Secara sosial, cerita ini mengangkat masalah peran gender dan persaingan di antara para wanita. Obsesi Nyonya X terhadap kesetiaan suaminya mencerminkan ekspektasi masyarakat terhadap perempuan untuk memprioritaskan hubungan pernikahan mereka. Pernyataan sarkastik Nyonya X, “You can’t make conquests yourself, but you can steal away that love from others!” (hal. 4), menyoroti persepsinya terhadap Nyonya Y sebagai sebuah ancaman. Saya merasa keberatan dengan narasi yang mengatakan stereotip perempuan sebagai musuh bagi laki-laki. Ketegangan yang tidak terselesaikan ini membuat saya fokus pada konflik internal Nyonya X, bukan pada persaingannya. Karya ini mengingatkan saya dengan pengalaman pribadi saya tentang persaingan dan refleksi diri. Kesadaran Nyonya X bahwa identitasnya telah dibentuk oleh Nyonya Y mengingatkan saya pada saat-saat ketika saya secara tidak sengaja mengadopsi sifat atau preferensi dari orang-orang di sekitar saya.

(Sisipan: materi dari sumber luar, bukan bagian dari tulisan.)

EMBL GEMs Lactobacillus gigeriorum DSM 23908 CRBIP 24 85, a genome-scale metabolic model of Lactobacillus gigeriorum DSM 23908 CRBIP 24 85: subsystems with one or two reactions
The model file names no subsystems; reactions are grouped by the subsystem or pathway that their identifiers have in BiGG, VMH, KEGG or MetaCyc.

- Succinyl-CoA + 3-Oxoadipate => 3-Oxoadipyl-CoA + Succinate in the cytosol. 3-oxoadipate CoA-transferase (EC 2.8.3.6), no gene assigned.
Subsystem: Aromatic Compounds Degradation, B Ketoadipate pathway

- CoA + 3-Oxoadipyl-CoA => Acetyl-CoA + Succinyl-CoA in the cytosol. 3-oxoadipyl-CoA thiolase (EC 2.3.1.174), encoded by WP_008473563.1.
Subsystem: Benzoate degradation

- N-Acetyl-D-glucosamine 6-phosphate <=> N-Acetyl-D-glucosamine 1-phosphate in the cytosol. Phosphoacetylglucosamine mutase (EC 5.4.2.3), no gene assigned.
Subsystem: Aminosugars metabolism

- Acetyl phosphate + H2O => Acetate + H+ + Phosphate in the cytosol. Acylphosphatase (2) (EC 3.6.1.7), encoded by WP_008471960.1.
Subsystem: Pyruvate Met

- DAMP + DATP <=> 2 DADP in the cytosol. Adenylate kinase (d form), encoded by WP_008472666.1.
Subsystem: Nucleotides

- 5-amino-1-(5-phospho-D-ribosyl)imidazole + 2 H+ => 4-Amino-5-hydroxymethyl-2-methylpyrimidine + Glycolaldehyde + Phosphate in the cytosol. 4 amino 5 hydroxymethyl 2 methylpyrimidine synthetase, no gene assigned.
Subsystem: Thiamine metabolism

- D-Glyceraldehyde + H+ + NADPH => Glycerol + NADP+ in the cytosol. Alcohol dehydrogenase  glycerol  NADP (EC 1.1.1.72), encoded by WP_008473830.1.
- ATP + Dihydroxyacetone => ADP + Dihydroxyacetone phosphate + H+ in the cytosol. Dihydroxyacetone kinase (EC 2.7.1.29), encoded by WP_008472424.1.
Subsystem: Glycerolipid metabolism

- Formaldehyde + H2O + NAD+ => Formate + 2 H+ + NADH in the cytosol. Aldehyde dehydrogenase  formaldehyde  NAD (EC 1.2.1.46), encoded by WP_008472224.1.
Subsystem: Redox Metabolism

- Dihydroxyacetone phosphate => Methylglyoxal + Phosphate in the cytosol. Methylglyoxal synthase (EC 4.2.3.3), encoded by spontaneous.
- H+ + Methylglyoxal + NADPH => Acetol + NADP+ in the cytosol. Aldose reductase (methylglyoxal) (EC 1.1.1.-), encoded by WP_008472421.1.
Subsystem: Methylglyoxal Metabolism

- Adenosine 5'-phosphosulfate + Reduced thioredoxin => AMP + 2 H+ + Sulfite + Oxidized thioredoxin in the cytosol. Adenosine 5'-phosphosulfate reductase; (EC 1.8.4.10), no gene assigned.
Subsystem: Sulfur metabolism

- ATP [cytosol] + H2O [cytosol] + L-Arginine [extracellular space] => ADP [cytosol] + L-Arginine [cytosol] + H+ [cytosol] + Phosphate [cytosol]. L-arginine transport via ABC system (EC 3.6.3.21), encoded by WP_008472788.1 and WP_008472966.1 and WP_008472968.1.
- ATP [cytosol] + H2O [cytosol] + Raffinose [extracellular space] => ADP [cytosol] + H+ [cytosol] + Phosphate [cytosol] + Raffinose [cytosol]. Raffinose transport via ABC system (import), no gene assigned.
Subsystem: ATP-driven transport

- Ornithine [cytosol] + L-Arginine [extracellular space] <=> L-Arginine [cytosol] + Ornithine [extracellular space]. Arginine/ornithine antiporter, encoded by WP_008473441.1.
Subsystem: ARG transport

- L-Aspartate + H+ => L-Alanine + CO2 in the cytosol. Aspartate 4-decarboxylase (EC 4.1.1.12), encoded by WP_008473809.1.
- Pyruvate + L-Serine <=> L-Alanine + Hydroxypyruvate in the cytosol. Serine-pyruvate aminotransferase (EC 2.6.1.51), no gene assigned.
Subsystem: Alanine, aspartate and glutamate metabolism

- ATP + CoA + 4 H+ + Benzoate => AMP + Diphosphate + Benzoyl-CoA in the cytosol. Benzoate CoA ligase (EC 6.2.1.25), no gene assigned.
- CoA + 4 H+ + O-Succinylbenzoyl-CoA <=> Succinyl-CoA + Benzoyl-CoA in the cytosol. Benzoylsuccinyl-CoA thiolase, no gene assigned.
Subsystem: Aromatic Compound degradation

- H2O + 0.02 CDPdiacylglycerol (Saureus) => CMP + 2 H+ + 0.02 Phosphatidate (Saureus) in the cytosol. CDP-Diacylglycerol pyrophostatase (Saureus), no gene assigned.
- CTP + H+ + 0.02 Phosphatidate (Saureus) <=> Diphosphate + 0.02 CDPdiacylglycerol (Saureus) in the cytosol. CDP-Diacylglycerol synthetase (Saureus), encoded by WP_008472077.1.
Subsystem: Lipid & Cell Wall Metabolism

- ATP + Deoxyadenosine => ADP + DAMP + H+ in the cytosol. Deoxyadenosine kinase (EC 2.7.1.76), encoded by WP_008472839.1.
Subsystem: Purine metabolism

- 2-Dehydro-3-deoxy-D-gluconate [extracellular space] + H+ [extracellular space] <=> 2-Dehydro-3-deoxy-D-gluconate [cytosol] + H+ [cytosol]. 2-dehydro-3-deoxy-D-gluconate transport via proton symport, reversible, no gene assigned.
Subsystem: Secondary transporters

- Dihydroneopterin => Glycolaldehyde + 2 Amino 4 hydroxy 6 hydroxymethyl 7 8 dihydropteridine in the cytosol. Dihydroneopterin aldolase, no gene assigned.
- 4-Aminobenzoate + 2 Amino 4 hydroxy 6 hydroxymethyl 7 8 dihydropteridine => Dihydropteroate + H2O in the cytosol. Dihydropteroate synthase, no gene assigned.
Subsystem: Folate biosynthesis

- GTP + 3 H2O => Formate + 2 H+ + Diphosphate + 2 5 Diamino 6 hydroxy 4 5 phosphoribosylamino pyrimidine in the cytosol. GTP cyclohydrolase II, encoded by WP_056987858.1.
- H+ + H2O + 2 5 Diamino 6 hydroxy 4 5 phosphoribosylamino pyrimidine => 5-Amino-6-(5'-phosphoribosylamino)uracil + Ammonium in the cytosol. Diaminohydroxyphosphoribosylaminopyrimidine deaminase, encoded by WP_008473875.1.
Subsystem: Riboflavin metabolism

- Farnesyl diphosphate + 7 Isopentenyl diphosphate => 7 Diphosphate + All trans Decaprenyl diphosphate in the cytosol. Decaprenyl synthase (EC 2.5.1.91), no gene assigned.
- Isopentenyl diphosphate + All trans Decaprenyl diphosphate => Diphosphate + Undecaprenyl diphosphate in the cytosol. Undecaprenyl-diphosphate synthase, encoded by WP_008472075.1.
Subsystem: Polyprenyl Metabolism

- D-Fructose 1-phosphate <=> Dihydroxyacetone phosphate + D-Glyceraldehyde in the cytosol. D Fructose 1 phosphate D glyceraldehyde 3 phosphate lyase (EC 4.1.2.13), encoded by WP_008473223.1.
Subsystem: Fructose and mannose metabolism

- Methanesulfonate + O2 + Flavin mononucleotide reduced => Formaldehyde + FMN + H+ + H2O + Sulfite in the cytosol. FmnRD dependent monooxygenase  methanesulfonate, no gene assigned.
Subsystem: Phosphate and sulfur

- Alpha-D-Galactose 1-phosphate + H+ + UTP <=> Diphosphate + UDPgalactose in the cytosol. Galactose 1 phosphate uridylyltransferase (EC 2.7.7.64), encoded by WP_008473181.1.
- H2O + Raffinose => D-Galactose + Sucrose in the cytosol. Raffinose galactohydrolase (EC 3.2.1.22), encoded by WP_008472593.1.
Subsystem: Galactose metabolism

- Glycine + H+ + Lipoylprotein => CO2 + S Aminomethyldihydrolipoylprotein in the cytosol. Glycine-cleavage complex (EC 1.4.4.2), no gene assigned.
Subsystem: Glycine, serine and threonine metabolism

- 5,6,7,8-Tetrahydrofolate + S Aminomethyldihydrolipoylprotein => 5,10-Methylenetetrahydrofolate + Ammonium + Dihydrolipolprotein in the cytosol. Glycine cleavage complex (EC 2.1.2.10), no gene assigned.
Subsystem: One carbon pool by folate

- ATP + L-Glutamate + Ammonium => ADP + L-Glutamine + H+ + Phosphate in the cytosol. Glutamine synthetase (EC 6.3.1.2), encoded by WP_008471980.1.
Subsystem: Glutamate metabolism

- ATP + (R)-Glycerate => 3-Phospho-D-glycerate + ADP + H+ in the cytosol. Glycerate kinase (EC 2.7.1.31), no gene assigned.
Subsystem: Glyoxylate Metabolism

- Glycolate + O2 => Glyoxylate + Hydrogen peroxide in the cytosol. Glycolate oxidase (EC 1.1.3.15), encoded by WP_008472141.1.
Subsystem: Glyoxylate and dicarboxylate metabolism

- FADH2 + H+ + 5,10-Methylenetetrahydrofolate => 5-Methyltetrahydrofolate + FAD in the cytosol. 5,10-methylenetetrahydrofolate reductase (FADH2) (EC 1.7.99.5), no gene assigned.
- D-4'-Phosphopantothenate + CTP + L-Cysteine => N-((R)-4-Phosphopantothenoyl)-L-cysteine + CDP + H+ + Phosphate in the cytosol. Phosphopantothenate-cysteine ligase (EC 6.3.2.5), encoded by WP_008474077.1.
Subsystem: Vitamins and Cofactor Biosynthesis

- H+ + Nicotinate + 5-Phospho-alpha-D-ribose 1-diphosphate => Nicotinate D-ribonucleotide + Diphosphate in the cytosol. NAPRTase (EC 2.4.2.11), encoded by WP_008472923.1.
Subsystem: Nicotinate and nicotinamide metabolism

- ATP + H2O => ADP + H+ + Phosphate in the cytosol. Nucleoside-triphosphatase (ATP) (EC 3.6.4.9), encoded by WP_008472016.1 or WP_008472093.1 or WP_008472622.1.
- ATP + H2O => ADP + H+ + Phosphate in the cytosol. ATP maintenance requirement (EC 3.6.1.15, 3.6.1.3, 3.6.1.5), encoded by spontaneous.
Subsystem: Biomass and maintenance functions

- H+ + Pyruvate + Lipoamide => CO2 + S-Acetyldihydrolipoamide in the cytosol. Pyruvate dehydrogenase (lipoamide) (EC 1.2.4.1), encoded by WP_008472420.1.
- CoA + S-Acetyldihydrolipoamide <=> Acetyl-CoA + Dihydrolipoamide in the cytosol. Pyruvate dehydrogenase (dihydrolipoamide) reversible (EC 2.3.1.12), no gene assigned.
Subsystem: Gluconeogenesis

- NAD+ + Dihydrolipoamide => H+ + NADH + Lipoamide in the cytosol. Pyruvate dehydrogenase (dihydrolipoamide dehydrogenase) reversible (EC 1.8.1.4), encoded by WP_008472420.1 or WP_008473117.1.
Subsystem: TCA cycle

- Glyceraldehyde 3-phosphate + L-Glutamine + Alpha-D-Ribose 5-phosphate => L-Glutamate + H+ + 3 H2O + Phosphate + Pyridoxal 5'-phosphate in the cytosol. Pyridoxal-5-phosphate synthase, no gene assigned.
Subsystem: Amino Acid Metabolism

- H2O + Diphosphate => H+ + 2 Phosphate in the cytosol. Inorganic diphosphatase (EC 3.6.1.1), encoded by WP_008474141.1.
Subsystem: Anaplerotic Reactions

- ATP + Alpha-D-Ribose 5-phosphate <=> AMP + H+ + 5-Phospho-alpha-D-ribose 1-diphosphate in the cytosol. Phosphoribosylpyrophosphate synthetase (EC 2.7.6.1), encoded by WP_008472582.1.
Subsystem: Histidine metabolism

- H2O + Raffinose => D-Fructose + Melibiose in the cytosol. Raffinose hydrolyzing enzyme (EC 3.2.1.26), encoded by WP_008473939.1 or WP_008474032.1.
Subsystem: Raffinose Metabolism

- H2O + Raffinose => D-Fructose + Melibiose in the periplasm. Raffinose hydrolase (EC 3.2.1.26), encoded by WP_008474032.1.
Subsystem: Alternate Carbon source

- L-Allo-threonine => Acetaldehyde + Glycine in the cytosol. L-allo-Threonine Aldolase (EC 4.1.2.5), encoded by WP_008472958.1.
- L-Threonine => Acetaldehyde + Glycine in the cytosol. Threonine aldolase (EC 4.1.2.5), encoded by WP_008472958.1.
Subsystem: Glycine, serine, alanine, and threonine metabolism

- 2-Oxoglutarate + L-Tryptophan <=> L-Glutamate + Indolepyruvate in the cytosol. Tryptophan transaminase (EC 2.6.1.27), encoded by WP_008472030.1 or WP_008472222.1 or WP_008473614.1.
Subsystem: Tryptophan metabolism

- H2O + UDP-N-acetyl-D-glucosamine => N-Acetyl-D-mannosamine + H+ + UDP in the cytosol. UDP-N-acetyl-D-glucosamine 2-epimerase (Hydrolysis) (EC 5.1.3.7), encoded by WP_008473584.1.
Subsystem: Aminosugar metabolism

- 2-Oxoglutarate + L-Valine <=> 3-Methyl-2-oxobutanoate + L-Glutamate in the cytosol. Valine transaminase (EC 2.6.1.6), no gene assigned.
Subsystem: Valine, leucine, and isoleucine metabolism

Drama ini membangkitkan kenangan tentang mempertanyakan jatidiri saya dan mendapatkan kembali aspek-aspek diri saya yang terasa benar-benar “milik saya”.
Terakhir, pesan dari cerita The Stronger berkisar pada keluwesan identitas dan kekuatan perspektif. Filosofi yang digunakan Strindberg menunjukkan bahwa kekuatan tidak terletak pada validasi eksternal, melainkan pada kesadaran dan penerimaan diri. Meskipun saya mengagumi tekad Nyonya X untuk mendapatkan kembali jati dirinya, perbandingan dan keraguan yang terus menerus membuat pernyataannya tentang kekuatan tampak rapuh. Dualitas ini membuat saya memikirkan kembali sifat kekuatan yang sebenarnya, apakah itu dalam keheningan Nyonya Y atau pernyataan vokal Nyonya X.